Camille Japy goes from the role of actress to that of director with this first feature film, Under the carpet. On the occasion of its release in physical format, let's go back a while on this French comedy that has a dead body in the closet...

Brain death?

Odile (Ariane Ascaride recently found in voice participation in Forbidden by dogs and Italians) intends to bring together his children and grandchildren to celebrate his birthday. As the preparations are in full swing, her husband suddenly dies of a heart attack. Terrassed, she will eventually pull her husband's corpse under the bed and welcome her children (Berenice Bejo and Thomas Scimeca) as if nothing were... If the masquerade lasts for a while, the family's cracks will soon resurface.

Let's talk frankly. Under the carpet It's a bad start. The exhibition drags in its wake a gallery of unbearable and dazzling characters, almost all more annoying than each other. Cherry on the cake, a mid-fig mid-raisin interpretation (see squarely semi-fig, mid-fig) that is not necessarily going to fix during the feature film. Between dramatic thrusts overplayed or on feigned excitement, the gallery of actors pushes the potashes to the fullest (noting the performances of Ariane Ascaride and Marilou Aussilloux, the two who get out the best) and god knows if it does not benefit Under the carpet.

Dead and buried?

However, in overprinting appears little by little a more serious vein, where comedy sometimes heavying (the unbearable role of beauf of Stéphane Brel In particular) leaves room for a rare and sometimes interesting discourse on the relationship we can have with death. Better, some paintings appear where the lights up until then are quite worthy of a telefilm that has a certain stamp: night scenes, a whole sequence between the children and their deceased grandfather, scenes of love... Better, this mid-film sometimes comes from the emotional puffs that we didn't see coming, always carried by the grandmother's character.

Unfortunately, in the wake of a dramatic turn (after a funeral scene almost pleasant by its burlesque side), a last explosion of pathos imposed by the dictate of a scripting order here totipotent manages to make forget all that we raised positive in the preceding paragraph: ahead of violins, actors in freewheels, back to a pure narrative like cigarette paper... Anyway, Under the carpet negotiates this final turn very badly and it is a great pity because will remain in the mouth of the spectator an unalterable bitter taste.

In short, Under the carpet Camille Japy could have become a memorable French drama, thanks in particular to his bold tone breaks and a speech not so often developed in cinema.
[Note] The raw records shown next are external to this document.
AGORA2 Bacillus nov ERR2221302: Arginine and proline metabolism
Organism: Bacillus nov ERR2221302
37 reactions and 50 genes.

reaction | equation | compartment | EC | gene rule | PMID
5DOAN: 5-deoxyadenosine nuclosidase | 5-Deoxyadenosine + H2O => 5-deoxyribose + Adenine | cytosol | - | - | -
ACOTA: acetylornithine transaminase | N(2)-acetyl-L-ornithine + 2-Oxoglutarate <=> 2-acetamido-5-oxopentanoate + L-glutamate | cytosol | 2.6.1.11 | ERR2221302.contigs.RAST.CDS.2649 | -
GLU5K: glutamate 5-kinase | ATP + L-glutamate => ADP + L-Glutamate 5-phosphate | cytosol | 2.7.2.11 | ERR2221302.contigs.RAST.CDS.225 | -
G5SDr: Glutamate-5-semialdehyde dehydrogenase, reversible | L-Glutamate 5-phosphate + H+ + NADPH <=> L-Glutamate 5-semialdehyde + NADP+ + phosphate | cytosol | 1.2.1.41 | ERR2221302.contigs.RAST.CDS.226 | -
ORNTAC: ornithine transacetylase | N(2)-acetyl-L-ornithine + L-glutamate <=> N-acetyl-L-glutamate(2-) + Ornithine | cytosol | 2.3.1.35 | ERR2221302.contigs.RAST.CDS.2651 | -
ACGK: acetylglutamate kinase | N-acetyl-L-glutamate(2-) + ATP => N-acetyl-L-gamma-glutamyl phosphate(3-) + ADP | cytosol | 2.7.2.8 | ERR2221302.contigs.RAST.CDS.2650 | -
ORNCD: ornithine cyclodeaminase | Ornithine => Ammonium + L-proline | cytosol | 4.3.1.12 | ERR2221302.contigs.RAST.CDS.1189 or ERR2221302.contigs.RAST.CDS.6439 | -
P5CRyr: L-ProlineNADP+ 5-oxidoreductase | NADP+ + L-proline <=> 1-Pyrroline-5-carboxylate + 2 H+ + NADPH | cytosol | 1.5.1.2 | (ERR2221302.contigs.RAST.CDS.224 or ERR2221302.contigs.RAST.CDS.2656 or ERR2221302.contigs.RAST.CDS.1237) or ERR2221302.contigs.RAST.CDS.6005 | -
PAOOX: L-Proline,2-oxoglutarate:oxygen oxidoreductase (4-hydroxylating) | 2-Oxoglutarate + O2 + L-proline => trans-4-hydroxy-L-proline + CO2 + Succinate | cytosol | 1.14.11.2 | ERR2221302.contigs.RAST.CDS.6098 | -
4HPROI: trans-4-Hydroxy-L-proline 2-epimerase | trans-4-hydroxy-L-proline <=> cis-4-Hydroxy-D-proline | cytosol | 5.1.1.8 | ERR2221302.contigs.RAST.CDS.2840 | -
4HPROOX: cis-4-Hydroxy-D-proline:oxygen oxidoreductase (deaminating) | cis-4-Hydroxy-D-proline + O2 => 1-Pyrroline-4-hydroxy-2-carboxylate + Hydrogen peroxide + H+ | cytosol | 1.4.3.3 | ERR2221302.contigs.RAST.CDS.2841 | -
1P4H2CBXLAH: 1-Pyrroline-4-hydroxy-2-carboxylate aminohydrolase (decyclizing) | 1-Pyrroline-4-hydroxy-2-carboxylate + H2O + H+ <=> 2,5-Dioxopentanoate + Ammonium | cytosol | 3.5.4.22 | ERR2221302.contigs.RAST.CDS.2838 | -
PROD3: Proline dehydrogenase (trans-4-Hydroxy-L-proline) | trans-4-hydroxy-L-proline + FAD <=> L-1-Pyrroline-3-hydroxy-5-carboxylate + FADH2 + H+ | cytosol | 1.5.99.8 | ERR2221302.contigs.RAST.CDS.6333 | -
PRO1x: L-ProlineNAD+ 5-Oxidoreductase | NAD+ + L-proline => 1-Pyrroline-5-carboxylate + 2 H+ + NADH | cytosol | 1.5.1.2, 1.5.99.8 | ERR2221302.contigs.RAST.CDS.224 or ERR2221302.contigs.RAST.CDS.1237 or ERR2221302.contigs.RAST.CDS.2656 | -
PROD2: Proline Dehydrogenase | FAD + L-proline => 1-Pyrroline-5-carboxylate + FADH2 + H+ | cytosol | 1.5.-.-, 1.5.99.8 | ERR2221302.contigs.RAST.CDS.6333 | -
ORNTA: ornithine transaminase | 2-Oxoglutarate + Ornithine => L-Glutamate 5-semialdehyde + L-glutamate | cytosol | 2.6.1.13 | ERR2221302.contigs.RAST.CDS.4557 | -
ADMDC: Adenosylmethionine Decarboxylase | S-Adenosyl-L-methionine + H+ => S-Adenosylmethioninamine + CO2 | cytosol | 4.1.1.50 | ERR2221302.contigs.RAST.CDS.2460 | -
ALPHNH: allophanate hydrolase | Allophanate + H2O + 3 H+ => 2 CO2 + 2 Ammonium | cytosol | 3.5.1.54 | ERR2221302.contigs.RAST.CDS.6685 and ERR2221302.contigs.RAST.CDS.6686 | -
AMID: amidase | 4-Guanidinobutanamide + H2O => 4-Guanidinobutanoate + Ammonium | cytosol | 3.5.1.4 | ERR2221302.contigs.RAST.CDS.2552 | -
AMID2: amidase | H2O + 2-Phenylacetamide => Ammonium + phenylacetate | cytosol | 3.5.1.4 | ERR2221302.contigs.RAST.CDS.2552 | -
AMID4: amidase | Acetamide + H2O => Acetate + Ammonium | cytosol | 3.5.1.4 | ERR2221302.contigs.RAST.CDS.2552 | -
AMID5: amidase | Acrylamide + H2O => acrylate + Ammonium | cytosol | 3.5.1.4 | ERR2221302.contigs.RAST.CDS.2552 | -
ARGDA: Arginine deiminase | L-arginine + H2O => L-citrulline + Ammonium | cytosol | 3.5.3.6 | ERR2221302.contigs.RAST.CDS.3348 | -
ARGDC: arginine decarboxylase | L-arginine + H+ => agmatinium(2+) + CO2 | cytosol | 4.1.1.19 | ERR2221302.contigs.RAST.CDS.5445 or ERR2221302.contigs.RAST.CDS.5444 | -
AGMD: Agmantine deiminase | agmatinium(2+) + H2O => N-Carbamoylputrescine + Ammonium | cytosol | 3.5.3.12 | ERR2221302.contigs.RAST.CDS.5776 | -
AGMT: agmatinase | agmatinium(2+) + H2O => Putrescine + Urea | cytosol | 3.5.3.11 | ERR2221302.contigs.RAST.CDS.2963 | -
UREA: urease | H2O + 2 H+ + Urea => CO2 + 2 Ammonium | cytosol | 3.5.1.5 | (ERR2221302.contigs.RAST.CDS.1924 and ERR2221302.contigs.RAST.CDS.1923 and ERR2221302.contigs.RAST.CDS.1925) or (ERR2221302.contigs.RAST.CDS.1921 and ERR2221302.contigs.RAST.CDS.1919 and ERR2221302.contigs.RAST.CDS.1922 and ERR2221302.contigs.RAST.CDS.1920) | -
CBMKr: Carbamate kinase | ATP + CO2 + Ammonium <=> ADP + Carbamoyl phosphate + 2 H+ | cytosol | 2.7.2.2 | ERR2221302.contigs.RAST.CDS.3345 | -
EHGLAT: L-Erythro-4-Hydroxyglutamate:2-Oxoglutarate Aminotransferase | 2-Oxoglutarate + erythro-4-hydroxy-L-glutamate(1-) => 4-hydroxy-2-oxoglutarate(2-) + L-glutamate | cytosol | 2.6.1.1 | ERR2221302.contigs.RAST.CDS.5284 or ERR2221302.contigs.RAST.CDS.494 or ERR2221302.contigs.RAST.CDS.5358 or ERR2221302.contigs.RAST.CDS.3215 or ERR2221302.contigs.RAST.CDS.6659 | -
MTAN: methylthioadenosine nucleosidase | 5-Methylthioadenosine + H2O => 5-Methylthio-D-ribose + Adenine | cytosol | 3.2.2.16 | (ERR2221302.contigs.RAST.CDS.2874 or ERR2221302.contigs.RAST.CDS.165 or ERR2221302.contigs.RAST.CDS.3624) and (ERR2221302.contigs.RAST.CDS.3624 or ERR2221302.contigs.RAST.CDS.165 or ERR2221302.contigs.RAST.CDS.2874) | -
MTRK: 5-methylthioribose kinase | 5-Methylthio-D-ribose + ATP => 5-Methylthio-5-deoxy-D-ribose 1-phosphate + ADP + H+ | cytosol | 2.7.1.100 | ERR2221302.contigs.RAST.CDS.849 or ERR2221302.contigs.RAST.CDS.2551 | -
MTRI: 5-Methylthioribose-1-Phosphate Isomerase | 5-Methylthio-5-deoxy-D-ribose 1-phosphate <=> 5-Methylthio-5-deoxy-D-ribulose 1-phosphate | cytosol | 5.3.1.23 | ERR2221302.contigs.RAST.CDS.2550 or ERR2221302.contigs.RAST.CDS.848 or ERR2221302.contigs.RAST.CDS.5361 | -
MDRPD: 5-Methylthio-5-Deoxy-D-Ribulose 1-Phosphate Dehydratase | 5-Methylthio-5-deoxy-D-ribulose 1-phosphate => 2,3-diketo-5-methylthio-1-phosphopentane + H2O | cytosol | 4.2.1.109 | ERR2221302.contigs.RAST.CDS.2556 | -
NOS1: Nitric Oxide Synthase (Intermediate Forming) | L-arginine + H+ + NADPH + O2 => H2O + NADP+ + N-(omega)-Hydroxyarginine | cytosol | 1.14.13.39 | ERR2221302.contigs.RAST.CDS.3040 | -
NWHARGOX: N-(omega)-Hydroxyarginine,NADPH:oxygen oxidoreductase (nitric-oxide-forming) | NADPH + 2 N-(omega)-Hydroxyarginine + 2 O2 => 2 L-citrulline + 2 H2O + H+ + NADP+ + 2 Nitric oxide | cytosol | 1.14.13.165 | ERR2221302.contigs.RAST.CDS.3040 | -
SPMDAT1: Spermidine acetyltransferase | Acetyl-CoA + Spermidine => N(1)-acetylspermidinium(2+) + CoA + H+ | cytosol | 2.3.1.57 | ERR2221302.contigs.RAST.CDS.1579 | -
SPMDAT2: Spermidine acetyltransferase (N8) | Acetyl-CoA + Spermidine => CoA + H+ + N(8)-acetylspermidinium(2+) | cytosol | 2.3.1.57, 2.6.1.29 | ERR2221302.contigs.RAST.CDS.1579 | -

Unfortunately, a tenacious bicephaly will repeatedly return the film to its script reefs, far too often in any case not to crack its hull. But Under the carpet still raises the level of French comedy mainstream and is worth a look at for several of its internal segments that surprise the rest of the film.

To find already in physical format with as bonus Girls, a short film by Camille Japy (2017, 16 min).

Data sheet

DVD Zone B (France)
Publisher: Blaq Out
Duration: 93 min
Release date: 05 December 2023

Video format : 576p/25 - 1.85
Soundtrack : French Dolby Digital 5.1 (and 2.0)
Subtitles : French and English

Under the carpet

Drinking the Stephen Kings as the apricot syrup of my native country, I first discovered cinema through its (often bad) adaptations. I'm married to Mrs. Wilkes as much as a persistent Stockholm syndrome, I am gradually opening up to videoclub films and B-series peasers.Today, I wander between my favorite cinemas, film festivals and the edges of Helvetic lakes much less calm than they look.